As for Balko’s sloppiness and reluctance to correct errors, I provide this example:

  • In 2006, Balko claimed a pro-jury-nullification opinion had been issued by the Supreme Court. I pointed out that it had been issued by a mere Court of Appeal. I blogged the error and emailed him about it. Only when I pointed it out again, after the aforementioned controversy over his stated intent to lie under oath as a juror, did he finally say he would correct it.

Again, there is more. But, like the contretemps with Coleman, many of my other complaints over the years have involved issues that are complicated. The complicated nature of my objections doesn’t make Balko any less slippery, but it does mean that these other criticisms of mine aren’t as clean and easy to explain. Once again, anyone really interested in the whole history is welcome to put the name Balko into my search engine and review all the results they can find.

By the way, you don’t have to take my word for it that Radley Balko distorts other people’s words. Matt Welch was Balko’s editor at Reason, and I know Matt to be a longtime fan of Balko’s. In no way does Matt have any kind of pre-existing bias against Balko, the way someone might claim anti-Balko bias on the part of a prosecutor like myself or a cop like Jack Dunphy. But in March, Matt wrote a piece ripping Balko to shreds for Balko’s mischaracterization of episode #435 of the We the Fifth podcast, a podcast that Matt hosts with Kmele Foster and Michael Moynihan. Balko wrote that We the Fifth discussed The Fall of Minneapolis “mostly in a sort of way of endorsing a lot of its claims.” Matt invited readers to listen to the podcast in question and come to their own conclusion as to whether Balko’s statement was accurate. I listened, and I totally agreed with Matt, who said: “That is not even close to a fair characterization.”

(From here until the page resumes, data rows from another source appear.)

czech
Homo sapiens, Harmonizome dataset GeneRIF Biological Term Annotations

Set type: biological term
Association: gene-biological term associations from literature-supported statements describing functions of genes
Measurement: association by literature curation

Genes (88):
ACE, ACTN4, ADIPOQ, ANGPTL4, APC, BDNF, BEST1, BRCA1, BRCA2, CBS, CCDC88B, CD46, CDKN2A, CDKN2B, CHEK2, CHST6, CLCN1, COL1A1, COL2A1, COL7A1, CR1, CTLA4, CYP21A2, CYP2C8, CYP2D6,
DNM2, EGFR, EGR2, ELP1, EPX, ESRRB, ETM2, EXOSC3, F5, GCK, GH2, HFE, HLA-DQB1, HLA-DRB1, HLA-DRB4, HNF1A, IFNG, IL18, IL23R, INS, INSIG2, KCNH2, KCNQ1, LDLR, LEP,
LEPR, LTA, LTF, MARVELD2, MC4R, MFN2, MMP8, MMP9, MTHFR, MUTYH, NBN, NEUROD1, NF1, NPHS2, ORMDL3, PAX4, PKD1, PKD2, POMC, PRKN, PSORS1C2, RPGR, RPS26, SERPINE1, SH3TC2,
SHOX, SLC25A13, SLC26A4, SOD2, SYN3, TBP, TGFB1, TGFBI, TLR4, TNF, TRPC6, VDR, ZEB1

As Matt explains, Moynihan said he had “a lot of problems with it” (the documentary) and accused the filmmakers of cherry-picking and clumsiness. Matt called it “one-sided” and “not a great documentary.” There’s much more in Matt’s piece describing the appropriate skepticism that the We the Fifth guys applied to The Fall of Minneapolis. Matt ultimately concludes that, other than recommending that people watch the documentary (a standard he has applied to many other flawed documentaries), “[i]t is hard for a fair-minded person to misconstrue our conversation in #435 for an endorsement of the legal claims, or of the documentary itself.” But Balko managed to misconstrue it in exactly that way.

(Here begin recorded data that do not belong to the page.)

Factor: Stag1 (STAG1 cohesin complex component)
Organism: Mus musculus
Source: ChIP-Atlas target genes
Method: ChIP-seq peaks within 1 kb of the transcription start site, averaged over public experiments; at most 1,000 genes are listed

Genes ranked by mean peak score (1000):
Tmem270, Trpm3, Ccdc110, Timm22, Snx18, Spata20, Chd9, Dusp13, Dhx8, Mro, Dip2b, Snai1, Mterf1b, Ccdc83, Pds5b, Mical2, Mterf1a, Pou2f2, Ankrd39, Bcl2l1, Faap20, Scnn1g, Cirbp, Ppdpf, Vps18,
Wdr38, Mtnr1a, Ccin, Rprm, Scgb1c1, Gse1, Cdc20b, Hoxc10, Clu, Tmem242, Ttll1, Plcb1, Sik2, Rbm4b, Rbm17, Gdf5, Pxn, Hoxa5, Slc25a45, Ago2, Ptpru, Tgfb3, Bdh2, Snrpe, Sp2,
Lsm11, Cilk1, Rrp9, Parp3, Parm1, Tmcc2, Ephb3, Timcc, Tsen54, Caskin2, Tafa2, Vav2, Apob, Ube2ql1, Tcf7l1, Itga9, Nob1, Kcnh1, Aadat, Ankrd6, Ephb1, B9d1, Tedc1, Inhba, Cdk5rap3,
Bambi, Cfap299, Grik4, Ahcyl1, Tlcd1, Rwdd3, Trappc3, Flnb, Stat6, Cnnm2, 2010003K11Rik, Pop5, Ovca2, Islr2, Irak2, Rcc1, Map4k5, Atl1, Cyp11a1, Gprc5b, Katnbl1, Trappc5, Gm5544, Epb41l4b, Bcl6b,
Epc1, Med23, Slc36a1, Pdzd9, Tshr, Rad51d, Upk2, Ube2q1, Zcwpw2, Azi2, Top1mt, Afmid, Npr1, Megf10, Mgat5b, Bdnf, Amz2, Denr, Mrpl39, Kifc2, Erlin2, Ninj2, Vegfa, Best1, Rac3,
Becn1, Asf1b, Ints14, Pde2a, Atad2b, Mcm5, Npff, Tmem158, Ddx20, Tns1, Rufy4, Ccdc85a, AI413582, Cdh23, Mapk14, Slc6a4, Tph2, Gata3, Cfap97d1, Tnfrsf21, Mycn, Basp1, Syn3, Crybg1, Nyx,
Myo7a, Abca14, Pex10, Fntb, Tafa5, Limk2, Nfkbil1, Atp6v1g2, Kif26a, Pink1, Cstdc2, Nedd4l, Acbd4, Calb2, Ccdc124, Tinf2, Gcc1, Rab32, Spock1, Col1a1, Zfp638, Mafb, Adprhl1, Gm6569, Lhfpl7,
Synm, Gm11100, Tesmin, Pcdhga12, Tfap2c, Asmt, Ddx24, Garem1, Ryr2, Vta1, Rnd3, Farp1, Tmem95, Cd164, Esr2, Dnajc12, Wnt9a, Rtn4rl1, Ngdn, Nog, Pim1, Iscu, Slc39a13, Parl, Pdgfra,
Tmem191, Als2, Mertk, Idnk, Csrp1, Parp11, Col23a1, Wnt7a, Stk11, Ntrk2, Klhdc9, Stra8, Tcp11, Htr1a, Slc2a4, Selenom, Edrf1, Catip, Ror1, Rnf150, Rab37, Gad1, Nrg1, Atp6v0d1, Dtx4,
Sh3glb1, Rai1, Chct1, Lsr, Fam187b, Adra1b, Plcd3, Trpm5, Spag1, Gnptab, Fcor, Pfn4, Pafah2, Dusp23, Ndufaf6, Dact3, Adra2b, Cnmd, Rab27a, Reps1, Phax, Aldh7a1, Flvcr2, Pcdhac1, Tpm1,
Cep85, Slc35b1, Piezo1, Dock5, Tmem14a, Zfp746, Ntrk1, Tmtc2, Fbxo43, Hoxb5, Rhof, Nat8f4, Meak7, Kifc3, Hjurp, A730008H23Rik, Stag1, Fam161a, Rab3il1, Alpl, Sorcs2, Radil, Lif, Ap4e1, Ppfia4,
Zfp319, Usb1, Arl4a, Epb41l4a, Mettl21a, Cemip, Efnb1, Dop1a, Hsd17b6, Tmem220, Fgf15, Rnf43, Cep135, Pdxdc1, Mpv17l, Sdk1, Gm8439, Pax2, Gabra5, Rpl18a, Lyzl6, Nr1h3, Dpep2, Rerg, Spata33,
Chmp1a, Tagln, Sh3rf3, Cyhr1, Cd276, Msantd1, Olfml3, Gadd45b, Senp3, Gypa, Suox, Nme1, Grm8, Uqcrc1, Cbln2, Pfkfb3, Oasl1, Adra2a, Tbc1d9b, Dand5, Ppm1j, Mrpl17, Erap1, Tmem106c, Nceh1,
L3mbtl3, Casp2, Hook2, Necab2, Wbp2, Lig4, Traf5, Lix1, Rhou, Cntnap3, Tomm5, Kmt2b, Or2c1, Afap1l2, Ramp1, Ush1g, Otop2, Lactbl1, Uqcc2, Psg16, Asb4, Mlf2, Pcdhgb8, Zfp345, Ndufv1,
Gdnf, Tesk1, Poc1a, Ephb6, Slc12a9, Gng8, Bmp1, Zfta, Aipl1, Otos, Hcn1, Mettl2, Dcdc5, Rapgef1, Gm3336, Nectin1, Ehd2, M6pr, Zbtb45, Pou2f1, Tcf7l2, Mllt1, Socs2, Tnfaip3, Csf3,
Apbb2, Lpin3, Galt, Thbs1, Lrrc71, Hic1, Kcnk13, Asb16, Sufu, Srgap1, Jagn1, Apmap, Lacc1, Ccdc122, Zfp54, Tk1, Actr1a, Col6a2, Ntn5, Adra1d, Atp5f1d, Slc43a2, Rgs20, Oma1, Tlr2,
Man2b2, Bms1, Mcidas, Tent5b, Ddx47, A630001G21Rik, Cfap100, Cryzl2, Usp44, Abt1, Rtca, Haus4, Rusc1, Nrtn, Cdk9, Idh1, Prickle4, Frs3, Mrps14, Gm10634, Pgam5, Sulf2, Mtcl2, Setmar, Haspin,
Pcdhgb7, Cep70, Deptor, Kcnj6, Rxfp3, Alkbh7, Flrt3, Nectin2, Elf3, Mical3, Scn3a, Coq2, Nme8, Ccdc88c, Mapkapk3, Cpe, Slc2a1, A830018L16Rik, Ror2, Pts, St8sia1, Astl, Lgr6, Psmd11, 4921528I07Rik,
Drd1, Cdk17, Efnb2, Cdc42ep2, Stag2, Psmc4, Prep, Drc12, Rpp30, Abca1, Dkk4, Calhm5, Csmd3, Tsfm, Fimp1, Cntfr, Wdr18, Fgf18, Fam171a1, Faf2, Mc5r, Ap1m2, Foxs1, Lgi4, Ltb4r2,
Hoxc5, Insrr, Dpp6, Samd9l, Dtwd2, Itih1, Ppard, Rrs1, Tonsl, Suds3, Garem2, Thumpd2, C2cd4b, Pkn3, Dlk2, Fam171a2, Adamts17, Nudt17, Pcdhgb6, Glipr1l3, Igfbp3, Eid2b, Sgk1, Scara5, Trim65,
Egr2, Vezt, Fgd6, Wnt11, Lrrk1, C1s1, Gstm6, Socs1, Pdrg1, Rae1, Tmprss9, Btbd16, Syt17, Dhcr7, Kctd15, Atxn3, Cbfa2t3, Vps36, Dmtn, Ptgfr, Slc26a8, Gm38396, Dynlt5, Bcl11a, Chrm5,
Gins4, Pold1, Adam19, Trib3, Pex7, Cr1l, Endov, Ptpn2, Gucy2g, Kctd16, Tmem170, Coa7, Tsc22d1, Ptpre, N4bp2l2, Zfp97, Gnas, Pafah1b3, Ube2l6, Sirt7, Tnfaip8l2, Gucy1a2, Nme6, Plekhb1, Hspb9,
Alkbh4, Hoxd10, Comtd1, Cep120, Zfp786, Smc3, Plekho2, Gm3667, Nkain2, Setbp1, Or2ad1, Lrrc24, Fbxl22, Plec, Fbxo7, 1600014C10Rik, Ccdc126, Zfp868, Lrig2, Saa3, Alcam, Ankrd44, Mroh3, Ect2l, Grin2b,
Slc35e4, Gstm1, Fgfr2, Abhd13, Gh, C030006K11Rik, Dnah7a, Glt6d2, Sik3, Pafah1b2, Cpeb1, Nphp3, Uggt2, Synj2, Zswim7, Ttc19, Nxn, Zfp74, Rnasel, Borcs5, Ptprm, Cyren, Taf1c, Vps35l, Pex5,
Lrfn2, Sdc2, Adprs, Dctpp1, Med11, Tfap2a, Plxdc1, Ndufaf4, Fem1a, Tbc1d7, Pepf, Mest, Nbn, Matn2, Fam220a, Mmaa, Carmil2, Eml1, Nrxn2, Adam32, Plekhg2, Atg16l1, Npy1r, Kctd18, Utp6,
Socs3, Cyp21a1, Ltbp1, Gnpda1, Slc16a11, Adam12, Diras2, Relt, Hs3st1, Pcdhga11, Def6, Ascl5, Lingo1, Gfi1b, Gadd45g, Rsad1, Trappc3l, Rbm15b, Ccdc42, Spry1, Pla2g1b, Sh3bp5, Miso1, Ppp2cb, Stmp1,
Xtbd1, Hs1bp3, Tent5d, Chmp1b2, Steap1, Ca2, 5730507C01Rik, Slc7a7, Prnd, Fam178b, Pgcka1, Alms1, Acaa1b, Elfn1, Catsperz, Vgll4, Zfp788, Nxnl2, B3gat2, Gpx8, Cep164, Tpgs1, Camk1d, Tnni2, Nppc,
Ahcyl2, Nit2, Col27a1, Slc6a19, Slc12a5, Cfap77, Ctdsp1, Sema5b, Cblc, Atp8b5, Gbp3, Ttc21b, Tmed4, Asb6, Ankle1, Rbmxl2, Bbs10, Pcp4, Tal2, Usp50, Tctn3, Entpd1, Ing5, Creg2, Trmu,
Wrap53, Trp53, Enc1, Apol7a, Kcnip2, Zbp1, Glod5, Ttll6, Hapln2, Mex3b, Fabp12, Amigo3, Trpv2, Plk2, Cenpx, Gtf2h2, Il7, Pigc, 4930558K02Rik, H4c11, Rubcnl, Mogs, Lrrn3, Grk5, Has2,
Sema6b, Krabd5, Ccny, Asap2, Rbis, Ltbp2, Spns1, Snapin, Mnd1, Nifk, Itgbl1, Igfbp7, Cimip5, Chrdl2, Dapk2, Icam4, Slc22a23, Med13, Snapc5, Jun, Lrrc45, B3galnt1, Armc5, Zfp696, Rev1,
Cyb561, Dlgap4, Prss57, Rgs9, Crem, Rpl7l1, Trim69, Bcl6, Polr3e, Plp1, Mlst8, Prcp, Ddias, Apba1, Zpbp, Rtl9, Zfp469, Lrrc8c, Fitm2, Kcng2, Mmp17, Dock3, Ctcf, Rfc2, Eva1c,
Gli1, Ntm, Bhlhe40, Neto2, Rbm48, Pex1, Snai2, Irak1, Pik3r5, Jag1, Fmnl3, Cdk6, Meltf, Zfp704, Gli2, Vps4a, Myrf, Zzz3, Fbxo47, Elof1, Nuf2, Cntrl, Lsm2, Tyw3, Cryz,
Stk32b, Sik1, Inka1, Nat8, Sbk2, Mc3r, Usp42, Rasl2-9, Gtsf1l, Gm29825, Tmem178b, Plxna1, Mycl, Vcf2, Myog, Atxn7l1, Myo1h, Pmm1, Ndufa6, Tmem200a, Pip5kl1, Csk, Oxct1, Hsd3b7, F3,
Adrm1, Abcb4, Zfp637, Ankrd2, Elmo1, Col14a1, Cemip2, Psg19, Marveld3, Ndufs8, Hsd17b14, Carmil1, Nckipsd, Fam222a, Tsc22d3, Cutc, Cox15, Rrp1, Yjefn3, Ift38, 1700037C18Rik, Upf3a, Prss48, Slc9a4, Usp2,
Ntf3, Zfp882, Cdh22, Nudt15, Zfp595, Decr2, Fermt3, Fhod3, Adap1, Cenpb, Ehd3, Megf8, C1rb, Atg101, Sgce, Peg10, Myo1d, Inhbe, Zfp251, Ythdc2, Dsel, C1qc, Cgnl1, Itga4, Minpp1,
Fzd8, Stox1, Bok, Pcid2, Cul4a, Echdc2, Zfp729a, Camk2d, Slc6a8, Mecom, Scai, Pcbd2, Vwa8, Ap5s1, Entpd6, C1s2, Fndc1, Taf15, Amh, Pde5a, Eomes, Catsperq, Eif3f, Asnsd1, Asdurf,
Sh3pxd2a, Myof, Ciao3, Cyp46a1, Gcnt1, Zfp282, Nemp1, Tex22, Coro2a, Adamts15, Pigyl, Pdlim7, Coil, Grk2, S100a3, Apobec3, Fam241b, Tyro3, Unc45a, Chd1l, Gatad1, Ap5b1, Znrf1, Prodh2, Pdzd2,
Atp2c1, Iqgap2, Fut7, Sec24c, Irs1, Smim44, Shb, Dner, Grn, Zfp536, Ddah2, Rnf139, Zc3h15, Abcc5, Frem2, Arhgef17, Egfl7, Clcn4, Setd2, Hebp2, Nfkb2, Sct, Map7, Pcdhgc3, Sema3d,
Wdr41, Hcrt, Gas2l1, Fbxo33, Pcdhga10, Rpl10a, Prdm16, Ppp1r7, Pask, Olig2, Gorasp2, Mrps23, Pear1, Bola3, Edar, Rhoc, Adgrb2, Rbm46, Kirrel2, BC048507, Grin3a, Cdk20, Zfp52, Phkg1, H6pd,
Zfp952, Vps37d, Ess2, Elf5, Snx33, Sack1d, Stim1, Rgcc, Zfp398, Tcerg1l, Mrgpre, Zfyve9, P3h4, Sfi1, Tspan18, Ammecr1l, Golgb1, Cdkn2a, Zfp341, Ankrd68, Adora2a, Ache, Erfe, Npc1, Pcdhgb5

Matt won’t say it, and may not think it, but I’ll say it: Radley Balko is not a “fair-minded person.”

This matters, because a lot of Balko’s opinions are based on his consultation with so-called “forensic experts.” Given the history I just described, when Radley Balko cites forensic experts in his pieces, you should be wondering whether those experts are unbiased sources of forensic wisdom, or defense-oriented hacks. I have had personal experience with one of Balko’s experts in a case I handled, and I will just say I was not impressed and leave it at that. To say more, and get into the specifics of a case I handled, would be a line I don’t want to cross. Suffice it to say, just because Radley Balko claims that experts say x, y, or z, does not necessarily represent what an unbiased expert would say on the topic.

Balko’s Criticism of Coleman Hughes Depends on a Consistent and Infuriating Mischaracterization of Coleman’s Claims

It is now time to show how Balko’s attacks on Coleman depend on a consistent habit of mischaracterization. This analysis is going to go step by step, and is going to include a lot of direct quotes and screenshots—because I want you to see with your own eyes exactly how Balko has twisted Coleman’s words.

As I discuss Part One of Balko’s series of his pieces on Coleman Hughes, I’ll provide a link to the original piece via the Wayback Machine—because, as I will explain below, Balko immediately got busy doing some stealth editing after the piece first published, and Coleman called out Balko on some of his inaccuracies. Unless I state otherwise, all bold emphasis in any quote I provide in this piece is mine.

Let’s go to Balko’s original piece. He says Coleman spends “most of his piece” “promoting” two claims advanced by the documentary, which I will highlight for you in bold:

The documentary makes a lot of outlandish claims, but I want to focus mostly on the two that I’ve seen most often. These are also the two claims that Hughes spends most of his piece promoting.

The first claim is that when Chauvin put his knee on Floyd’s back and neck for nine minutes, it could not have been criminal assault because the Minneapolis Police Department has trained its officers -- including Chauvin -- to use that very technique.

The second claim is that Floyd’s official autopsy found that he died of a heart attack brought on by cardiovascular disease and drug use. Therefore, Chauvin could not have been responsible for Floyd’s death.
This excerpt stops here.